▶ [Task details]: Return exactly the lines below, starting with the one that has "Organism: Cucumis sativus L." and going on through the one that has "PIK3R1 (138094606): phosphoinositide-3-kinase".

Records shown: Begin

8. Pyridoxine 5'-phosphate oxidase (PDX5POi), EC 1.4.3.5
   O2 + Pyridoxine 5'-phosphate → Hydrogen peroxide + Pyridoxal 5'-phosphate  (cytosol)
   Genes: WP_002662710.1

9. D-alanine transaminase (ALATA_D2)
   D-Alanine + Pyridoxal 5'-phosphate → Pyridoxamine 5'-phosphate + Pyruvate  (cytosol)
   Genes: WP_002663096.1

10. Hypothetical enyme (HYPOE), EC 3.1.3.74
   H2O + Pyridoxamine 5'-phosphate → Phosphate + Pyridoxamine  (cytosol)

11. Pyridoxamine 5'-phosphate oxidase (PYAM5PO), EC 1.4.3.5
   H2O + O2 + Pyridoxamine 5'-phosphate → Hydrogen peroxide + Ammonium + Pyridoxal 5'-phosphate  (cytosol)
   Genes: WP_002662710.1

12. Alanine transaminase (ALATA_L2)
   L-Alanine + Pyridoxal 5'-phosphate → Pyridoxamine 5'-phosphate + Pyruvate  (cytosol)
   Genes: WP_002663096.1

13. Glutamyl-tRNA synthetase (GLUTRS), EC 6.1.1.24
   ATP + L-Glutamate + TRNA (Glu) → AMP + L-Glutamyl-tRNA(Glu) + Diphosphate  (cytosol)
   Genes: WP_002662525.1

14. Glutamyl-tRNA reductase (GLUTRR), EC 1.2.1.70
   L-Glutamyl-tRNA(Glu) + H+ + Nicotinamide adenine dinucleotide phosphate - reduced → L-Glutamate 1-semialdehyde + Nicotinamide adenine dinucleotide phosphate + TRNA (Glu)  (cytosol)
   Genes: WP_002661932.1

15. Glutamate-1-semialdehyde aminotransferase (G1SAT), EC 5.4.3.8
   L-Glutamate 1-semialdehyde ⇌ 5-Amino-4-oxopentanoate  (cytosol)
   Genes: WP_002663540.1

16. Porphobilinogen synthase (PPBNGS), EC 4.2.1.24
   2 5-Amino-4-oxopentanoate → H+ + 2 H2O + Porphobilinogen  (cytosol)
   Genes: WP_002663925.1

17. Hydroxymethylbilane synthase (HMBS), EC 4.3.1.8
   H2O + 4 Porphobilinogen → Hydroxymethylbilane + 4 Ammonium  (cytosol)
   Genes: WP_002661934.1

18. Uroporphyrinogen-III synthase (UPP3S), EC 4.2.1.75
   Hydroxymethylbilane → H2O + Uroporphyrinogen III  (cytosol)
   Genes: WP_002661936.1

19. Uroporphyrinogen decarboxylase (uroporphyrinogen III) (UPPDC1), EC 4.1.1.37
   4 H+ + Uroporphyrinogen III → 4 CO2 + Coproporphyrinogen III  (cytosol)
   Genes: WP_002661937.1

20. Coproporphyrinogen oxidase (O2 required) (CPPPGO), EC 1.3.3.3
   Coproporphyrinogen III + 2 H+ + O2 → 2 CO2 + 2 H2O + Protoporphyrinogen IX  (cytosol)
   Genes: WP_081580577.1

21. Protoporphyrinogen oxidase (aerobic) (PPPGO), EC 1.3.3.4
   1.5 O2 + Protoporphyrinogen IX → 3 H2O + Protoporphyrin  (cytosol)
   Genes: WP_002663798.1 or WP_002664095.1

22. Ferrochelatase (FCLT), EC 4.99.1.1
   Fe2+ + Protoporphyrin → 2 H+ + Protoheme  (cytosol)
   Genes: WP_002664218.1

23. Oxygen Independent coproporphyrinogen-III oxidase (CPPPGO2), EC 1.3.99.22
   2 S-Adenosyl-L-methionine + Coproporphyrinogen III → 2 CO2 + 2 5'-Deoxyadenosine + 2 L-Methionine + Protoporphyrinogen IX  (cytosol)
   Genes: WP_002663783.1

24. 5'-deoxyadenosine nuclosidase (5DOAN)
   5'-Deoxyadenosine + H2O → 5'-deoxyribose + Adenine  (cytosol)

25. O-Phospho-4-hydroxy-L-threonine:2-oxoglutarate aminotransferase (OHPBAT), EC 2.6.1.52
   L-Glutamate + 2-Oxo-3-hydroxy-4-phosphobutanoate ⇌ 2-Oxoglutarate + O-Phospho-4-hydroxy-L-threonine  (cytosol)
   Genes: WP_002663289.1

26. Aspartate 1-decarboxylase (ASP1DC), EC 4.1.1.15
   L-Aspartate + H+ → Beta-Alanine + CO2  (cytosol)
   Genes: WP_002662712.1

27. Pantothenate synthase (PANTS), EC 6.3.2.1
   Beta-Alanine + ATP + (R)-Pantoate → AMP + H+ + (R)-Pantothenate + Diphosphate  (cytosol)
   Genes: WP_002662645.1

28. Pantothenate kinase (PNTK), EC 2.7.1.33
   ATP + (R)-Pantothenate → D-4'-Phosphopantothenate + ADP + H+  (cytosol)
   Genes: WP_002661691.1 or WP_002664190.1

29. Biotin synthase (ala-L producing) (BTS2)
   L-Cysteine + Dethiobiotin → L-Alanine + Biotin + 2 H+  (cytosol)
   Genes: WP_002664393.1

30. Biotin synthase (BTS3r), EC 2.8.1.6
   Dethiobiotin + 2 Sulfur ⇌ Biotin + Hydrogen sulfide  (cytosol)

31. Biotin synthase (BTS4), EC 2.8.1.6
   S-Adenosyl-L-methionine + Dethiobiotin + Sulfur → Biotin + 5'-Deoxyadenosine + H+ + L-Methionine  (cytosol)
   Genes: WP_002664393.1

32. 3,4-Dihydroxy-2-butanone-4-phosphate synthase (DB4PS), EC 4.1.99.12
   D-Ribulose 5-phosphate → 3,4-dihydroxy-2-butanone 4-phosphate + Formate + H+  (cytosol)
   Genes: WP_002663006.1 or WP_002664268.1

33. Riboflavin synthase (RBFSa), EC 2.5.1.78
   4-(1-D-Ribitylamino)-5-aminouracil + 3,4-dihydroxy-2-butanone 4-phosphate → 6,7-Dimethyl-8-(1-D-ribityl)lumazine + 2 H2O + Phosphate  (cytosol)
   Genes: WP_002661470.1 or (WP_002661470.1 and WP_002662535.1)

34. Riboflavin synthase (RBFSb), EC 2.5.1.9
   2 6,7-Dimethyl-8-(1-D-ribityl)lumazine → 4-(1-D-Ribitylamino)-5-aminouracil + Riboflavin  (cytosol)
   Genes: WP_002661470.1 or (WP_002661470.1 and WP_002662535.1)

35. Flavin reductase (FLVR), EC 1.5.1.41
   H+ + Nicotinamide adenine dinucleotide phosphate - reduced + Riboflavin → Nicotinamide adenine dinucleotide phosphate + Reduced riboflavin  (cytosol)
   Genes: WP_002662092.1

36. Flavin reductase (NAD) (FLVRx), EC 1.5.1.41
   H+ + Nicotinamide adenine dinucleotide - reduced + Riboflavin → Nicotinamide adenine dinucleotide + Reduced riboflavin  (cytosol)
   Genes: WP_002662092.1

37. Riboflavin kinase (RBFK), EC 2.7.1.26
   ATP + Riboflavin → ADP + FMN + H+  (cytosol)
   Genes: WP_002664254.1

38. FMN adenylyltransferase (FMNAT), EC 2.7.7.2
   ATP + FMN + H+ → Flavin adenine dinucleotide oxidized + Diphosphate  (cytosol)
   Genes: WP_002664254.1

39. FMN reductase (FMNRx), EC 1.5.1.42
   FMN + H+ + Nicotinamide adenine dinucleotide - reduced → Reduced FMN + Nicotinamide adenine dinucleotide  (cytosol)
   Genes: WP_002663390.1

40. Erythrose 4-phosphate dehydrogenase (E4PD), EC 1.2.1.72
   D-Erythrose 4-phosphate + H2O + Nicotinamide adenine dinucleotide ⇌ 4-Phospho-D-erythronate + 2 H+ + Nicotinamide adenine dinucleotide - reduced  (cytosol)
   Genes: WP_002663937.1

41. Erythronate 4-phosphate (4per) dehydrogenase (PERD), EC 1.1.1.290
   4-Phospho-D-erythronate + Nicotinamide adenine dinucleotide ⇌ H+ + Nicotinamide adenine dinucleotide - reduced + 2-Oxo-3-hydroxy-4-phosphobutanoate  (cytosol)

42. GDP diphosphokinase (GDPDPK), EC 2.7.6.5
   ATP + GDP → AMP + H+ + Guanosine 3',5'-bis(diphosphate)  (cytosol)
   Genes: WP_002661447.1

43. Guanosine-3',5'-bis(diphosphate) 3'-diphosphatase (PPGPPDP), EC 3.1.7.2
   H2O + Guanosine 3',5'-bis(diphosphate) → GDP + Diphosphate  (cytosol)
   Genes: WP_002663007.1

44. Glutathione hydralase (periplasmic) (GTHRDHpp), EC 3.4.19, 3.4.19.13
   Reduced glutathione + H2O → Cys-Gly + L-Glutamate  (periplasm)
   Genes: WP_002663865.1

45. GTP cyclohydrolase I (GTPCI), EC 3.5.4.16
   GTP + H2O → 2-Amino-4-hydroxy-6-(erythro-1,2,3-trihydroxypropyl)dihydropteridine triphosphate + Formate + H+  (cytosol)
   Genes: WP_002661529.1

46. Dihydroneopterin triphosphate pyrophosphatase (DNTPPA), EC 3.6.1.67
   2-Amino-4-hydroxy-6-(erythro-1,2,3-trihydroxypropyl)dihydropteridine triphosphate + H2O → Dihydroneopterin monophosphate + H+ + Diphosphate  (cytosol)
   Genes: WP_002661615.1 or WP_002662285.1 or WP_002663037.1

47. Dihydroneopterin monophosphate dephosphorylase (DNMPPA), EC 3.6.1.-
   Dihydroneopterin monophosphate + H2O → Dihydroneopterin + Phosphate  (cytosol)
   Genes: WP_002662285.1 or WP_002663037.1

Records shown: End
Records shown: Begin

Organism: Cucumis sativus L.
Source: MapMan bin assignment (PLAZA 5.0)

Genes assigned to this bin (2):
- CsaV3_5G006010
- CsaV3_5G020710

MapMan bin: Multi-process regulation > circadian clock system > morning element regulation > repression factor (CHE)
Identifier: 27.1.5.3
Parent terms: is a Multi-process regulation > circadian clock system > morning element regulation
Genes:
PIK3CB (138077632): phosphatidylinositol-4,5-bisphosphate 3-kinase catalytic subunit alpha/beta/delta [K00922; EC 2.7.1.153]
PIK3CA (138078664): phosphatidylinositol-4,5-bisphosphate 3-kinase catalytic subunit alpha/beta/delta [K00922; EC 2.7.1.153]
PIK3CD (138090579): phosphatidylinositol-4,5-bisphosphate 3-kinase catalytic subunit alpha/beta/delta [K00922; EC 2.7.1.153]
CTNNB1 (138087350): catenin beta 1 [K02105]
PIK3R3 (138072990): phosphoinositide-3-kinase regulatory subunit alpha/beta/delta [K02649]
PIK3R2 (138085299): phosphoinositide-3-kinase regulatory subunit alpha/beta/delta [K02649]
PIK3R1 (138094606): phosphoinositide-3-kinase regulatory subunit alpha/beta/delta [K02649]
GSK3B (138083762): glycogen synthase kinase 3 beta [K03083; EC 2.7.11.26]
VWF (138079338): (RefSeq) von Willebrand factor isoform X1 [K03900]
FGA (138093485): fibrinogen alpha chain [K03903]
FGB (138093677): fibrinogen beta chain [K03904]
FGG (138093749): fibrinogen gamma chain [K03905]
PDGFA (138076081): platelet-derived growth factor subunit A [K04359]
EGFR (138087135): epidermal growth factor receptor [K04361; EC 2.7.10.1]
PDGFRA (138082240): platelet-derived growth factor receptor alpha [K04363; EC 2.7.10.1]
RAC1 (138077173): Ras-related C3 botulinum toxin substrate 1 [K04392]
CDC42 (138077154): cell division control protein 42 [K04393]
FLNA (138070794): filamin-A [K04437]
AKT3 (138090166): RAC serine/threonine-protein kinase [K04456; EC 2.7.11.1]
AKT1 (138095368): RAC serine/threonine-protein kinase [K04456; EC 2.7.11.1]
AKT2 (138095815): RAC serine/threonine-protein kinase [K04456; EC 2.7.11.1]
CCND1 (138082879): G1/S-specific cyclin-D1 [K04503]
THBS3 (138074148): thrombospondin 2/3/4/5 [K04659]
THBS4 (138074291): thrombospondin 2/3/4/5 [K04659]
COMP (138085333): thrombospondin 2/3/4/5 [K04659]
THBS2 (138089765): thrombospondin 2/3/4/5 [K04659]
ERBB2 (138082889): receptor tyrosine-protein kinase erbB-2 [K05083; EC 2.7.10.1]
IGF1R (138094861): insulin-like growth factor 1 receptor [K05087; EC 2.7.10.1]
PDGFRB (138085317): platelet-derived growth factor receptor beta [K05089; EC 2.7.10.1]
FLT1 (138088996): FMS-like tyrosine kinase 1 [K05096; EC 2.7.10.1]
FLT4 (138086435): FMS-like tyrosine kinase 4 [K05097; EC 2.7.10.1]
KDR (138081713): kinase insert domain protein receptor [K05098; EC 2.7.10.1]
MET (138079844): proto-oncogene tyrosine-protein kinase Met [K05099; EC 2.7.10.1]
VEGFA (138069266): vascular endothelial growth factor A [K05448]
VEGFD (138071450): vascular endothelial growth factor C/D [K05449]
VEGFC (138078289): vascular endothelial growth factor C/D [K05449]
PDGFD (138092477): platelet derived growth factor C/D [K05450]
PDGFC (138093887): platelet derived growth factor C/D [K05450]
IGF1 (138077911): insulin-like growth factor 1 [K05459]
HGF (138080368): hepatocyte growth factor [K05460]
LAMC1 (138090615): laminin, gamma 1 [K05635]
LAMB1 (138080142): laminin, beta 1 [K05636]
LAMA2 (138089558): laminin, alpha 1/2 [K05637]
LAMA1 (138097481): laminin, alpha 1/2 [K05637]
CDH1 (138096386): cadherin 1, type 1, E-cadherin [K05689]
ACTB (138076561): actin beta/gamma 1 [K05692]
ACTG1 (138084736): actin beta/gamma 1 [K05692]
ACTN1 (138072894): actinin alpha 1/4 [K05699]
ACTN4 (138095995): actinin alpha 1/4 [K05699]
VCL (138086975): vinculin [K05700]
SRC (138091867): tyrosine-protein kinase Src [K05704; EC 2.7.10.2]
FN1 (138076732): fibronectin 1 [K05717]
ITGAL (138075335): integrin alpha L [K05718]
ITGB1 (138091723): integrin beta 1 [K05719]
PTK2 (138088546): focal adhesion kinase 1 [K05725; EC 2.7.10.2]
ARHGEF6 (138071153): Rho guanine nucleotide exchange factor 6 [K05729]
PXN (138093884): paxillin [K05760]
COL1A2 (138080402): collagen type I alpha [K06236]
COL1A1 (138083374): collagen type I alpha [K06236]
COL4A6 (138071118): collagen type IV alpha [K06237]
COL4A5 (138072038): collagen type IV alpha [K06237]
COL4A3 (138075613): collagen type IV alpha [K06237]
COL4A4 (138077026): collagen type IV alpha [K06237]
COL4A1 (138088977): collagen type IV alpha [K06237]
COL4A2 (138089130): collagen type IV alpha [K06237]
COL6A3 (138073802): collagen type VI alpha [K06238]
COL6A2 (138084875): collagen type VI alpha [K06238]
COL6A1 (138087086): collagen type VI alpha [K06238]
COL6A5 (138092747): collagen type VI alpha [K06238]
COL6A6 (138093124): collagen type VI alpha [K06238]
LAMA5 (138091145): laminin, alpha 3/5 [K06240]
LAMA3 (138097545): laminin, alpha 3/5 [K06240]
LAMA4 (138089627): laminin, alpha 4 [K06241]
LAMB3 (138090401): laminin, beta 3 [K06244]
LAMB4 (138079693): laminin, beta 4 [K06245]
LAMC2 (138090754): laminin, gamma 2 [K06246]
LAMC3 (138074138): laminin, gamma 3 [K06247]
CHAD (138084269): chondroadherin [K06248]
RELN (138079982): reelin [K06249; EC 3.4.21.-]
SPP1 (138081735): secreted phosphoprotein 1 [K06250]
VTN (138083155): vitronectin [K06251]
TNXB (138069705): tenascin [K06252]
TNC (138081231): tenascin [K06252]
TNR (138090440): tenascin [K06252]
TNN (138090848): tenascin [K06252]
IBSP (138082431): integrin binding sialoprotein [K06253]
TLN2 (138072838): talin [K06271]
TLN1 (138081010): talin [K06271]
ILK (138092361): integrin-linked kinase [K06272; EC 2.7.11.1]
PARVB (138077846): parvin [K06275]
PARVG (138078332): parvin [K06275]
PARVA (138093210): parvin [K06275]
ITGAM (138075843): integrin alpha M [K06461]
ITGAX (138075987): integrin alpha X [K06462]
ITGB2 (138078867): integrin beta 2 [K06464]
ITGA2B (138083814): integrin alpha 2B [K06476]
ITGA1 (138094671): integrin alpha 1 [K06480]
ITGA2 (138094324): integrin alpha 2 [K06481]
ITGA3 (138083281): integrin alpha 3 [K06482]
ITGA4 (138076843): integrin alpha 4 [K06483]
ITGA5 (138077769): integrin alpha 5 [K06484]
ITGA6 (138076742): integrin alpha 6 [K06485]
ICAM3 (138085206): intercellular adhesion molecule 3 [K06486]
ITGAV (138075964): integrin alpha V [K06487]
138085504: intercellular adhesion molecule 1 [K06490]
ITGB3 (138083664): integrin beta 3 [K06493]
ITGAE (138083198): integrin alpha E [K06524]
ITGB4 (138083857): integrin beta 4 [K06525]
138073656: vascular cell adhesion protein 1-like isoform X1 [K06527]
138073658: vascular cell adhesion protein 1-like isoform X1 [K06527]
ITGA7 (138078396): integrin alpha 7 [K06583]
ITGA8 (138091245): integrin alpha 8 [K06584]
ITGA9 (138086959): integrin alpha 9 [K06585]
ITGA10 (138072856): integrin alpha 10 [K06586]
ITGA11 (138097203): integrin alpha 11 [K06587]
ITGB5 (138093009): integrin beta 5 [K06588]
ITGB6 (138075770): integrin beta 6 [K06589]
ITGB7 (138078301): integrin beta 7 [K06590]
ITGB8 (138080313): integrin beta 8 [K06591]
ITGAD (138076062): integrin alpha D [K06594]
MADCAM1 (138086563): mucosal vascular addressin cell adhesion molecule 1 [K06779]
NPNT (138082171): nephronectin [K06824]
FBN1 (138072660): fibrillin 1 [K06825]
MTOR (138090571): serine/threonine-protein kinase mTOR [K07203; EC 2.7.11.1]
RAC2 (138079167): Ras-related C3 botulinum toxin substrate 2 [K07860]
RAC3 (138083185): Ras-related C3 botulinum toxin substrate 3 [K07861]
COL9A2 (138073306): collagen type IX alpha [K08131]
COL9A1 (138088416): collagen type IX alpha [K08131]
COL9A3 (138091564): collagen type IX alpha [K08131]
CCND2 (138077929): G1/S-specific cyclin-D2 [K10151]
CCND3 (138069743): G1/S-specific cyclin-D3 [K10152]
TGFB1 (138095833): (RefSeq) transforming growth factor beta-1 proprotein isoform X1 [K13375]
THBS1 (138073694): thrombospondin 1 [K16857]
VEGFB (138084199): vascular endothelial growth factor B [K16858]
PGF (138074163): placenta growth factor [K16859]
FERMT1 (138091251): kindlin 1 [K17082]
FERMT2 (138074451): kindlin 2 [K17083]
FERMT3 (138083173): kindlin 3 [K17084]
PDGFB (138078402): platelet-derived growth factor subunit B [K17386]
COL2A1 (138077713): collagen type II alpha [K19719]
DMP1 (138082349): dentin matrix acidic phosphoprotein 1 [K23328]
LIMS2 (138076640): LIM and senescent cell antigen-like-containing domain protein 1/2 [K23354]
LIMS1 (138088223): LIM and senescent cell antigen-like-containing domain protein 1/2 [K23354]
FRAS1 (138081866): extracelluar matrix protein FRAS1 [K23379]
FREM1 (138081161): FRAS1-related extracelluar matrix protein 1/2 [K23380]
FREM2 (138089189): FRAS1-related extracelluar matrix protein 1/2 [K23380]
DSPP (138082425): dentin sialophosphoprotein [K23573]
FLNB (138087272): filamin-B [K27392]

Records shown: End

▶ [Answer to this problem]:
Organism: Cucumis sativus L.
Source: MapMan bin assignment (PLAZA 5.0)

Genes assigned to this bin (2):
- CsaV3_5G006010
- CsaV3_5G020710

MapMan bin: Multi-process regulation > circadian clock system > morning element regulation > repression factor (CHE)
Identifier: 27.1.5.3
Parent terms: is a Multi-process regulation > circadian clock system > morning element regulation
Genes:
PIK3CB (138077632): phosphatidylinositol-4,5-bisphosphate 3-kinase catalytic subunit alpha/beta/delta [K00922; EC 2.7.1.153]
PIK3CA (138078664): phosphatidylinositol-4,5-bisphosphate 3-kinase catalytic subunit alpha/beta/delta [K00922; EC 2.7.1.153]
PIK3CD (138090579): phosphatidylinositol-4,5-bisphosphate 3-kinase catalytic subunit alpha/beta/delta [K00922; EC 2.7.1.153]
CTNNB1 (138087350): catenin beta 1 [K02105]
PIK3R3 (138072990): phosphoinositide-3-kinase regulatory subunit alpha/beta/delta [K02649]
PIK3R2 (138085299): phosphoinositide-3-kinase regulatory subunit alpha/beta/delta [K02649]
PIK3R1 (138094606): phosphoinositide-3-kinase regulatory subunit alpha/beta/delta [K02649]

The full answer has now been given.